Charlotte’s view of St Peter’s, recorded in these extracts, was reflected through a prism of Protestantism.
It is impossible to express my disappointment I felt on seeing what seemed to me to be – not a church, but a large house or palace, three stories high, with little attic windows at the top. The dome is placed so far back, in consequence of the length of the Latin cross, that in the front view its grandeur is lost. Its design is irredeemably faulty, in giving to the front of the greatest temple in the world the frittering littleness of the exterior of a dwelling-house, and the effect, in producing apparent mediocrity of size, is as striking to the eye, that I could scarcely recognise in it any character of a church, much less of St Peter’s, that boast of modern architecture, and latest wonder of the world.
The crowded courts and irregular angles of that huge, unwieldy pile of building, the Vatican Palace, which adhere to it on one side like a monstrous excresence, are a great deformity. They overlook the top of the colonnade, depress the elevation, destroy its uniformity, and injure its general effect.
Having ventured inside, Charlotte found ‘The interior, on the whole, as far surpassed my highly-raised expectations, as the exterior fell short of them. Yet notwithstanding its beauty, I was conscious of a species of disappointment too commonly felt, when what we have long dwelt on in fancy is seen in reality. I had pictured it to myself less beautiful, and far less magnificent but more sublime. With an imagination deeply impressed with the imposing effects of the Gothic cathedrals of our own country, I expected, from the immensity of St Peter’s, even more of that religious awe and deep solemn melancholy, which they never fail to inspire: and I was unprepared for its lightness, decoration, and brilliance; – and, above all, for that impression of gaiety, which the first sight of its interior produces.

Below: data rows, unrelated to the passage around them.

# TRIM63
Type: protein
Organism: Homo sapiens
Identifier: Q969Q1
Protein name: E3 ubiquitin-protein ligase TRIM63

Targets:
1. TRIM63 up-regulates the activity of Muscle_atrophy (phenotype) (indirect). PMID 25549588
2. TRIM63 destabilizes PSMD4 by polyubiquitination at Lys365, Lys262, Lys74, Lys122. PMID 19240029
3. TRIM63 destabilizes TNNI1 by polyubiquitination. PMID 19240029
4. TRIM63 down-regulates the quantity of PPP3CA by ubiquitination. PMID 24526353
Organism: Homo sapiens
EC: 1.6.5.2
Location: Cytoplasm
General function: Involved in electron carrier activity
Specific function: The enzyme apparently serves as a quinone reductase in connection with conjugation reactions of hydroquinons involved in detoxification pathways as well as in biosynthetic processes such as the vitamin K-dependent gamma-carboxylation of glutamate residues in prothrombin synthesis.
Domains: Flavodoxin_2 (PF02525)

Reactions:
NAD(P)H+a quinone = NAD(P)(+) + a hydroquinone (experimental data)
reaction R02964 (experimental data)
Vitamin K+NADH+Hydrogen Ion = Reduced Vitamin K+NAD (experimental data; R03643)
reaction R03816 (experimental data)

Pathways:
Doxorubicin Metabolism Pathway (SMP00650); Phenytoin (Antiarrhythmic) Action Pathway (SMP00327); Ubiquinone and other terpenoid-quinone biosynthesis (map00130); Vitamin K Metabolism (SMP00464)

Associated metabolites:
Vitamin K1; FAD; NAD; NADH; NADPH; Menadione (PMID 10190578, 10614691, 10654840, 10939639, 12069105); Quinone; Hydroquinone; Phylloquinol; NADP; alpha-Tocopherol (PMID 20153624); Dicumarol (PMID 10419545, 10683249, 10755406, 10874136, 10949919, 2113031); Menatetrenone; Hydrogen Ion; Menaquinol

Gene Ontology:
Biological process: positive regulation of neuron apoptotic process; negative regulation of catalytic activity; regulation of cellular amino acid metabolic process; synaptic transmission, cholinergic; nitric oxide biosynthetic process; response to toxin; xenobiotic metabolic process; response to oxidative stress; small molecule metabolic process
Cellular component: cytosol
Function: coenzyme binding; electron carrier activity; cofactor binding; catalytic activity; oxidoreductase activity; binding
Molecular function: NAD(P)H dehydrogenase (quinone) activity; cytochrome-b5 reductase activity

References:
PMID 14702039, PMID 15489334, PMID 19608861, PMID 2843525, PMID 1657151, PMID 10543876, PMID 10706635, PMID 11735396, PMID 11587640, PMID 16700548, PMID 1737339, PMID 10447260

Protein: NAD(P)H dehydrogenase [quinone] 1 (gene NQO1, UniProt P15559, HMDBP01689, locus 16q22.1); also called Azoreductase, DT-diaphorase, DTD, Menadione reductase, NAD(P)H:quinone oxidoreductase 1, Phylloquinone reductase, QR1, Quinone reductase 1
Model for HCMV inhibition of IFNG–stimulated MHC class II expression
Human Cytomegalovirus Inhibits Major Histocompatibility Complex Class II Expression By Disruption of the Jak/Stat Pathway . Daniel M. Miller, et al. J Exp Med. 1998 Mar 2;187(5):675-683. PMC2212176, F9

Model for HCMV inhibition of IFN-γ–stimulated MHC class II expression. HCMV IE and/or E genes disable Jak/Stat signal transduction by decreasing Jak1 expression, which inhibits IFN-γ–stimulated signal transduction. Inhibiting IFN-γ signaling prevents the upregulation of CIITA and protein–protein interactions between CIITA and class II promoter binding proteins that are believed to be required for MHC class II transcription.

Text mining of the figure suggests these Homo sapiens genes: JAK2, CIITA, MYH1, HLA-C
Organism: Campylobacter concisus 13826
EC: 1.17.7.3
Specific function: Converts 2C-methyl-D-erythritol 2,4-cyclodiphosphate (ME-2,4cPP) into 1-hydroxy-2-methyl-2-(E)-butenyl 4-diphosphate.
Domains: GcpE (PF04551)

Pathways
Biosynthesis of secondary metabolites (map01110); isopentenyl diphosphate biosynthesis via DXP pathway; Terpenoid backbone biosynthesis (map00900)

Associated metabolites
2-C-Methyl-D-erythritol

Gene Ontology
Biological process: terpenoid biosynthetic process; isopentenyl diphosphate biosynthetic process, methylerythritol 4-phosphate pathway
Molecular function: 4 iron, 4 sulfur cluster binding; iron ion binding; 4-hydroxy-3-methylbut-2-en-1-yl diphosphate synthase activity

Protein: 4-hydroxy-3-methylbut-2-en-1-yl diphosphate synthase (flavodoxin) (gene ISPG, UniProt A7ZCT9, HMDBP12216); also called 1-hydroxy-2-methyl-2-(E)-butenyl 4-diphosphate synthase
# p21-activated kinase
KEGG ortholog K13976
Symbol: EHPAK

Pathways:
* Amoebiasis (map05146)

References:
* Labruyere E et al. EhPAK, a member of the p21-activated kinase family, is involved in the control of Entamoeba histolytica migration and phagocytosis. J Cell Sci 116:61-71 (2003) doi:10.1242/jcs.00190
taurine:2-oxoglutarate aminotransferase
KEGG reaction R01684

Equation:
Taurine + 2-Oxoglutarate <=> Sulfoacetaldehyde + L-Glutamate

Compounds:
* L-Glutamate (C00025, C5H9NO4)
* 2-Oxoglutarate (C00026, C5H6O5)
* Taurine (C00245, C2H7NO3S)
* Sulfoacetaldehyde (C00593, C2H4O4S)

Substrate-product pairs:
* L-Glutamate / 2-Oxoglutarate (RC00006)
* Taurine / Sulfoacetaldehyde (RC00062)

Pathways:
* Taurine and hypotaurine metabolism (map00430)
* Metabolic pathways (map01100)

Enzymes:
* taurine---2-oxoglutarate transaminase (EC 2.6.1.55)

Orthologs:
* taurine---2-oxoglutarate transaminase (toa, K15372)

Cross-references:
* RHEA: 16356
Organism: Escherichia coli K-12

Components:
- ccmB (Heme exporter protein B, UniProt P0ABL8), 1 copy
- ccmC (Heme exporter protein C, UniProt P0ABM1), 1 copy
- ccmD (Heme exporter protein D, UniProt P0ABM5)
- ccmA (Cytochrome c biogenesis ATP-binding export protein CcmA, UniProt P33931), 2 copies
- ccmE (Cytochrome c-type biogenesis protein CcmE, UniProt P69490)

EC: 7.6.2.5
Rhea reactions: RHEA:19261
Evidence: biological system reconstruction evidence based on inference from background scientific knowledge used in manual assertion (ECO:0005547)
References: PMID 24631867

Complex: CcmABCDE system I cytochrome c biogenesis complex
Complex Portal accession: CPX-3568

Required for the covalent ligation of heme to a C1XXC2H heme-binding site in an apo-cytochome C. CcmABCD is homologous to the eukaryotic-type ABC transporters and are responsible for conveying heme b to the periplasm and loading it to the heme-chaperone CcmE ccmC binds heme b non-covalently via its two transmembrane His residues. Once heme b reaches the periplasm, it is thought to interact with the WWD domain of ccmC and the hydrophobic heme-binding region of ccmE. ATP hydrolysis by ccmAB may be required for the release of heme-bound ccmE from the complex.

Gene Ontology: heme-transporting ATPase activity (GO:0015439); ATP binding (GO:0005524); cytochrome complex assembly (GO:0017004); heme import across plasma membrane (GO:1904334); heme binding (GO:0020037); ATP-binding cassette (ABC) transporter complex (GO:0043190)
Ganglioside Fuc-GA1(d20:0)

SwissLipids class SLM:000758358.
Synonyms: alpha-L-fucosyl-(1->2)-beta-D-galactosyl-(1->3)-N-acetyl-beta-D-galactosaminyl-(1->4)-beta-D-galactosyl-(1->4)-beta-D-glucosyl-(1<->1')-ceramide(d20:0)
Parent class: alpha-L-fucosyl-(1->2)-beta-D-galactosyl-(1->3)-N-acetyl-beta-D-galactosaminyl-(1->4)-beta-D-galactosyl-(1->4)-beta-D-glucosyl-(11')-ceramide
Formula: C53H95N2O27R
SMILES: O[C@H]1[C@H](O[C@@H](O[C@@H]2[C@H]([C@H](O[C@@H]3[C@H](O)[C@H]([C@H](O[C@@H]4[C@H](O[C@@H](OC[C@@H]([C@@H](CCCCCCCCCCCCCCCCC)O)NC(=O)*)[C@@H]([C@H]4O)O)CO)O[C@@H]3CO)O)O[C@H](CO)[C@@H]2O)NC(C)=O)[C@@H]([C@H]1O)O[C@@H]5O[C@H]([C@H]([C@H]([C@@H]5O)O)O)C)CO
ChEBI: CHEBI:141626
Lipid structures in the class: 85
Alternate Carbon metabolism in Escherichia coli BL21(DE3)
Subsystem of iB21_1397, a genome-scale metabolic model of Escherichia coli BL21(DE3). It holds 1 reaction and 2 genes.

- 2,4-Dihydroxyhept-2-enedioate → Pyruvate + Succinic semialdehyde in the cytosol. 2,4-dihydroxyhept-2-ene-1,7-dioic acid aldolase (EC 4.1.2.52), encoded by ybl223 and yfaU.
FASN: innate immunity interactions
Curated in InnateDB. Organism: Homo sapiens.

- FASN interacts with Stat3 (physical association). pull down, epithelial cell, embryonic kidney cell line, PMID 24013128
- ISG15 interacts with FASN (physical association). affinity chromatography technology, PMID 16009940; unspecified method, epithelial cell, cervical cancer cell line, PMID 16009940
Complex: Ship-Shc complex, IL-3-stimulated
Organism: Mus musculus
Source: CORUM 5.0

Subunits:
Inpp5d
Shc1
Koduru2022 - Lactobacillus plantarum ATCC8014 (BioModels MODEL2210190006): Valine, leucine and isoleucine biosynthesis
Organism: Lactiplantibacillus plantarum
5 reactions and 4 genes.

1. 3-methylbutanal dehydrogenase (acid forming) (3MBALDH), EC 1.1.1.1
   3-methylbutanal + H2O + NAD+ <=> 3-methylbutanoic acid + 2 H+ + NADH  (cytoplasm)

2. isoleucine transaminase (ILETA), EC 2.6.1.42
   2-Oxoglutarate + L-Isoleucine <=> (S)-3-Methyl-2-oxopentanoate + L-Glutamate  (cytoplasm)
   Genes: COBRAProtein407 [CS400_RS10420]

3. leucine transaminase (LEUTA), EC 2.6.1.6
   2-Oxoglutarate + L-Leucine <=> 4-Methyl-2-oxopentanoate + L-Glutamate  (cytoplasm)
   Genes: COBRAProtein407 [CS400_RS10420]

4. L-2-hydroxyisocaproate dehydrogenase (2HXICDH), EC 1.1.1.1
   4-Methyl-2-oxopentanoate + H+ + NADH <=> L-2-hydroxyisocaproate + NAD+  (cytoplasm)
   Genes: COBRAProtein2 [CS400_RS05450] or COBRAProtein3 [CS400_RS10260] or COBRAProtein1 [CS400_RS01575]

5. valine transaminase (VALTA), EC 2.6.1.42
   2-Oxoglutarate + L-Valine <=> 3-Methyl-2-oxobutanoate + L-Glutamate  (cytoplasm)
   Genes: COBRAProtein407 [CS400_RS10420]
Relations of Homo sapiens PNPLA7 in Comparative Toxicogenomics Database, through Pathway Commons

PNPLA7 is affected by 17beta-estradiol [PMID 31614463, 32145629]; Aflatoxin B2 alpha [PMID 30157460]; Arsenic [PMID 25304211]; N(alpha)-methyl-L-tryptophan [PMID 31054353]; N-Nitrosopyrrolidine [PMID 32234424]; aflatoxin B1 [PMID 30157460, 32234424, 33354967]; aristolochic acid A [PMID 33212167]; atrazine [PMID 22378314, 25929836]; benzo[a]pyrene [PMID 19770486, 30157460, 32234424]; bisphenol A [PMID 31601247]; butanal [PMID 26079696]; cyclosporin A [PMID 27989131]; diazinon [PMID 22964155]; fulvestrant [PMID 31601247]; iron dichloride [PMID 35984750]; nickel atom [PMID 24768652, 25583101]; paracetamol [PMID 22230336, 29067470, 33387578]; sunitinib [PMID 31533062]; thapsigargin [PMID 22378314]; tris(2-butoxyethyl) phosphate [PMID 29024780]; tunicamycin [PMID 22378314].
One subsystem of Published model iAN840m, a genome-scale metabolic model of an organism that the file does not name: 13 reactions and 15 genes.
The model file names no subsystems; reactions are grouped by the subsystem or pathway that their identifiers have in BiGG, VMH, KEGG or MetaCyc.

1. dihydroxy acid dehydratase (2,3 dihydroxy 3 methylbutanoate), EC 4.2.1.9
   R 2 3 Dihydroxy 3 methylbutanoate => 3 Methyl 2 oxobutanoate + H2O_H2O  (cytosol)
   Genes: ilvD

2. 2 isopropylmalate synthase, EC 2.3.3.13
   3 Methyl 2 oxobutanoate + Acetyl CoA + H2O_H2O => 3 Carboxy 3 hydroxy 4 methylpentanoate + CoA + H_H  (cytosol)
   Genes: leuA

3. 2 isopropylmalate hydratase, EC 4.2.1.33
   2 Isopropylmaleate + H2O_H2O <=> 3 Carboxy 3 hydroxy 4 methylpentanoate  (cytosol)
   Genes: leuC and leuD

4. 2 aceto 2 hydroxybutanoate synthase, EC 2.2.1.6
   2 Oxobutanoate + H_H + Pyruvate_C3H3O3 => S 2 Aceto 2 hydroxybutanoate + CO2_CO2  (cytosol)
   Genes: (aceE and ilvB2 and ilvH) or (aceE and ilvB2 and ilvM) or (aceE and ilvB2 and ilvN) or (aceE and ilvG and ilvH) or (aceE and ilvG and ilvM) or (aceE and ilvG and ilvN) or (aceE and ilvI and ilvH) or (aceE and ilvI and ilvM) or (aceE and ilvI and ilvN)

5. acetolactate_synthase, EC 2.2.1.6
   H_H + 2 Pyruvate_C3H3O3 => S 2 Acetolactate + CO2_CO2  (cytosol)
   Genes: (aceE and ilvB2 and ilvH) or (aceE and ilvB2 and ilvM) or (aceE and ilvB2 and ilvN) or (aceE and ilvG and ilvH) or (aceE and ilvG and ilvM) or (aceE and ilvG and ilvN) or (aceE and ilvI and ilvH) or (aceE and ilvI and ilvM) or (aceE and ilvI and ilvN)

6. 2 Oxo 4 methyl 3 carboxypentanoate decarboxylation, EC 1.1.1.85
   3 Carboxy 4 methyl 2 oxopentanoate + H_H => 4 Methyl 2 oxopentanoate + CO2_CO2  (cytosol)
   Genes: leuB2

7. leucine transaminase (irreversible), EC 2.6.1.42, 2.6.1.6, 2.6.1.67
   4 Methyl 2 oxopentanoate + L Glutamate => 2 Oxoglutarate + L Leucine  (cytosol)
   Genes: ilvE

8. isoleucine_transaminase, EC 2.6.1.42
   2 Oxoglutarate + L Isoleucine <=> S 3 Methyl 2 oxopentanoate + L Glutamate  (cytosol)
   Genes: ilvE

9. valine_transaminase, EC 2.6.1.42, 2.6.1.6
   2 Oxoglutarate + L Valine <=> 3 Methyl 2 oxobutanoate + L Glutamate  (cytosol)
   Genes: ilvE

10. 3 isopropylmalate dehydratase, EC 4.2.1.33
   3 Carboxy 2 hydroxy 4 methylpentanoate <=> 2 Isopropylmaleate + H2O_H2O  (cytosol)
   Genes: leuC and leuD

11. Dihydroxy acid dehydratase (2,3 dihydroxy 3 methylpentanoate), EC 4.2.1.9
   R 2 3 Dihydroxy 3 methylpentanoate => S 3 Methyl 2 oxopentanoate + H2O_H2O  (cytosol)
   Genes: ilvD

12. 3 isopropylmalate dehydrogenase, EC 1.1.1.85
   3 Carboxy 2 hydroxy 4 methylpentanoate + NAD+ => 3 Carboxy 4 methyl 2 oxopentanoate + H_H + Nicotinamide adenine dinucleotide reduced  (cytosol)
   Genes: leuB2

13. L threonine deaminase, EC 4.3.1.19
   L Threonine => 2 Oxobutanoate + Ammonium_H4N  (cytosol)
   Genes: ilvA or tdcB

Genes: aceE, ilvB2, ilvH, ilvM, ilvN, ilvG, ilvI, ilvD, ilvE, leuB2, leuC, leuD, leuA, ilvA, tdcB

Subsystem: Valine, leucine, and isoleucine metabolism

Charlotte condemns the use of Corinthian pilaster and, particularly, the Grecian arch which ‘has the unfortunate effect of diminishing the apparent length, which the the perspective of a Grecian colonnade, or a Gothic aisle, uniformly appears to increase….The windows, too, are mean and poor-looking, and offensive to the eye. It is easier, however, to point out the fault than the remedy; for windows do not enter gracefully into the beautiful combinations of Grecian architecture. In Gothic churches, on the contrary, how grand and majestic an object is the arched and shafted window! Indeed, if I may venture to own to you the truth, it is my humble opinion, that though Grecian architecture is admirably adapted to palaces and theatres, and places of public assembly, and public buildings of almost every other kind, it is not suited to churches….it does not accord with the solemn purposes of Christian worship, to which the simplicity and grandeur of the Gothic, and its impressive effect upon the mind, are so peculiarly fitted.
Certainly some apology may be found for its defects in the frequent changes of plans, and architects, and Popes during the building of [St Peter’s]; and in the real and imaginary necessity of having an upper balcony for the purpose of giving the benediction; a circumstance which has been so ruinous to its beauty, that we might say with truth, that the blessings of the Popes have been the perdition of the Church. But whatever the cause, the faults of the front of St Peter’s are unredeemable and unpardonable.